+++ DATA FOR THE TASK +++

Paper: PMC8724589
Source: Rummagene, which extracts columns of genes from supplementary tables. Genes are given as human symbols even where the study used another organism, and not in the table's order.

Column: fphar-12-758049.nxml--Gene_symbol
Caption: were obtained. To further analyze the underlying mechanism of CR against IS, 85 targets (**Table 2**)  The target information of CR against ISABCB1ACEADORA1ADORA2AADRB1ADRB2AGTR1ALBALOX15ALOX5ALOX5APAPPBACE1BCHEBRD2CA1CA2CNR1CREBBPCXCL8CYP11B2CYP2C19CYP2C9CYP3A4DPP4EDNRAEGFRELANEENPEPEPHX2ESR1F2F2RF3F7HIF1AHSD11B1HTR1AHTR2AICAM1IDO1IL1BITGA2BITGALITGB2JUNKDRMAPK1METMMP1MMP2MMP3MMP8MMP9MPONFE2L2NOS2NOTCH1PARP1PDE4DPIK3CAPIK3CBPLA2G2APPARAPPARGPSEN1PTGS1PTGS2PTPRCRELARENRPS6KB1SELESERPINE1SHBGSLC6A4SRCSTAT3TBXAS1TGFBR1TLR4TSPOTTRVCAM1VEGFA
Genes (85): ABCB1, ACE, ADORA1, ADORA2A, ADRB1, ADRB2, AGTR1, ALB, ALOX15, ALOX5, ALOX5AP, APP, BACE1, BCHE, BRD2, CA1, CA2, CNR1, CREBBP, CXCL8, CYP11B2, CYP2C19, CYP2C9, CYP3A4, DPP4, EDNRA, EGFR, ELANE, ENPEP, EPHX2, ESR1, F2, F2R, F3, F7, HIF1A, HSD11B1, HTR1A, HTR2A, ICAM1, IDO1, IL1B, ITGA2B, ITGAL, ITGB2, JUN, KDR, MAPK1, MET, MMP1, MMP2, MMP3, MMP8, MMP9, MPO, NFE2L2, NOS2, NOTCH1, PARP1, PDE4D, PIK3CA, PIK3CB, PLA2G2A, PPARA, PPARG, PSEN1, PTGS1, PTGS2, PTPRC, RELA, REN, RPS6KB1, SELE, SERPINE1, SHBG, SLC6A4, SRC, STAT3, TBXAS1, TGFBR1, TLR4, TSPO, TTR, VCAM1, VEGFA
Source: Rummagene, which extracts columns of genes from supplementary tables. Genes are given as human symbols even where the study used another organism, and not in the table's order.

Genes (12): CD19, CCR7, MSLN, GPC3, ERBB2, CSPG4, ALK, PROM1, KDR, PSCA, BSG, CA9
Column: CAC2-45-1344.nxml-TABLE_3-Target_antigen

Paper: PMC12629864
Gene lists read by software from the paper's tables and supplementary files (Rummagene). Names were converted to human gene symbols, whatever the organism studied; row order is not kept.

Genes (9): ABCG2, CNIH2, CUX2, GCKR, NIPAL1, SHLD2, SLC17A1, SLC22A12, SLC2A9
Column: annrheumdis-2016-209632.nxml--Unnamed_4
Caption: populations for all gout revealed a significant association with rs7903456 of FAM35A (pmeta=9.72×10−3; OR=1.17) (**table 2**)  Replication study of all gout for five discovered loci in Caucasian and NZ Polynesian sample setsFrequency of A1ControlsNIPAL1SLC17A1HIST1H2BF-HIST1H4EFAM35ASLC22A12

Paper: PMC5530361
Paper: PMC10825421
Source: Rummagene, which extracts columns of genes from supplementary tables. Genes are given as human symbols even where the study used another organism, and not in the table's order.

Column: main.nxml-Table_5-ElementP_i
Genes (19): RPS15 RPS17 RPS19 PSMD1 HTR1E RPS28 FAU RPS5 RPS20 RPS21 RPS13 RPS23 RPS16 RPS25 RPS29 RPS27 RPS18 RPS24 RPS26
Paper: PMC4403257 (part 1 of 2)
Gene lists read by software from the paper's tables and supplementary files (Rummagene). Names were converted to human gene symbols, whatever the organism studied; row order is not kept.

Column: supp_29.8.803_Table_S4Myc_Chip-Seq_and_RNA-Seq_analysis_of_reprogramming_cells.xlsx-10-Myc_bound_act_genes_D2-Myc-induced_target_genes_at_D2
Caption: Supplemental Material
Gene lists read by software from the paper's tables and supplementary files (Rummagene). Names were converted to human gene symbols, whatever the organism studied; row order is not kept.

Genes (11): CDKN1A, CLDN2, CLDN4, F11R, MUC1, MUC2, MUC5AC, OCLN, RPLP0, TJP1, TP53
Column: Table_1.docx-0-Gene

Paper: PMC12184380
Column: 13059_2019_1713_MOESM2_ESM.xlsx-Betw_DN-Unnamed_94
Caption: regulatory changes that are invisible to current analytical approaches. Thus, we generated healthy and T**2**  MSigDB enrichments for gene sets with altered centrality. (XLSX 14300 kb)
Genes (9): CAVIN1, PAWR, SAP18, POLR2A, PTRH2, PINK1, TUBB4A, TCIRG1, TRIM5

Column: 13059_2019_1713_MOESM2_ESM.xlsx-Betw_DN-Unnamed_95
Caption: regulatory changes that are invisible to current analytical approaches. Thus, we generated healthy and T**2**  MSigDB enrichments for gene sets with altered centrality. (XLSX 14300 kb)
Genes (9): PBX1, PTRH2, SCRT1, WWC1, RASD1, TGIF1, TRPV4, PIWIL2, POLR2H
Paper: PMC3650520
Source: Rummagene, which extracts columns of genes from supplementary tables. Genes are given as human symbols even where the study used another organism, and not in the table's order.

Column: fgene-04-00078.nxml--Gene_nearby
Caption: more of the OC lesion score traits. Significant SNPs were distributed along chromosomes (SSC) **3**  SNPs associated with OC lesions scores according to GWASTMEM132DC12orf49MED13LTBX3, TBX5MOB1ATBC1D9PTPREMGMTMKLN1BRAFNDUFA12SPTLC1DPP6PLEKHH2KRT8RASL11BBROX
Genes (16): BRAF, SPRING1, BROX, MED13L, TBC1D9, TMEM132D, RASL11B, PLEKHH2, SPTLC1, KRT8, MKLN1, MOB1A, MGMT, PTPRE, NDUFA12, DPP6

+++

▶ **GOAL OF THE EXERCISE**: Nothing but the lines from the one containing "RPLP0, TJP1, TP53" to the end of the material should be printed, each exactly as written.

▶ **EXPECTED ANSWER**:
Genes (11): CDKN1A, CLDN2, CLDN4, F11R, MUC1, MUC2, MUC5AC, OCLN, RPLP0, TJP1, TP53
Column: Table_1.docx-0-Gene

Paper: PMC12184380
Column: 13059_2019_1713_MOESM2_ESM.xlsx-Betw_DN-Unnamed_94
Caption: regulatory changes that are invisible to current analytical approaches. Thus, we generated healthy and T**2**  MSigDB enrichments for gene sets with altered centrality. (XLSX 14300 kb)
Genes (9): CAVIN1, PAWR, SAP18, POLR2A, PTRH2, PINK1, TUBB4A, TCIRG1, TRIM5

Column: 13059_2019_1713_MOESM2_ESM.xlsx-Betw_DN-Unnamed_95
Caption: regulatory changes that are invisible to current analytical approaches. Thus, we generated healthy and T**2**  MSigDB enrichments for gene sets with altered centrality. (XLSX 14300 kb)
Genes (9): PBX1, PTRH2, SCRT1, WWC1, RASD1, TGIF1, TRPV4, PIWIL2, POLR2H
Paper: PMC3650520
Source: Rummagene, which extracts columns of genes from supplementary tables. Genes are given as human symbols even where the study used another organism, and not in the table's order.

Column: fgene-04-00078.nxml--Gene_nearby
Caption: more of the OC lesion score traits. Significant SNPs were distributed along chromosomes (SSC) **3**  SNPs associated with OC lesions scores according to GWASTMEM132DC12orf49MED13LTBX3, TBX5MOB1ATBC1D9PTPREMGMTMKLN1BRAFNDUFA12SPTLC1DPP6PLEKHH2KRT8RASL11BBROX
Genes (16): BRAF, SPRING1, BROX, MED13L, TBC1D9, TMEM132D, RASL11B, PLEKHH2, SPTLC1, KRT8, MKLN1, MOB1A, MGMT, PTPRE, NDUFA12, DPP6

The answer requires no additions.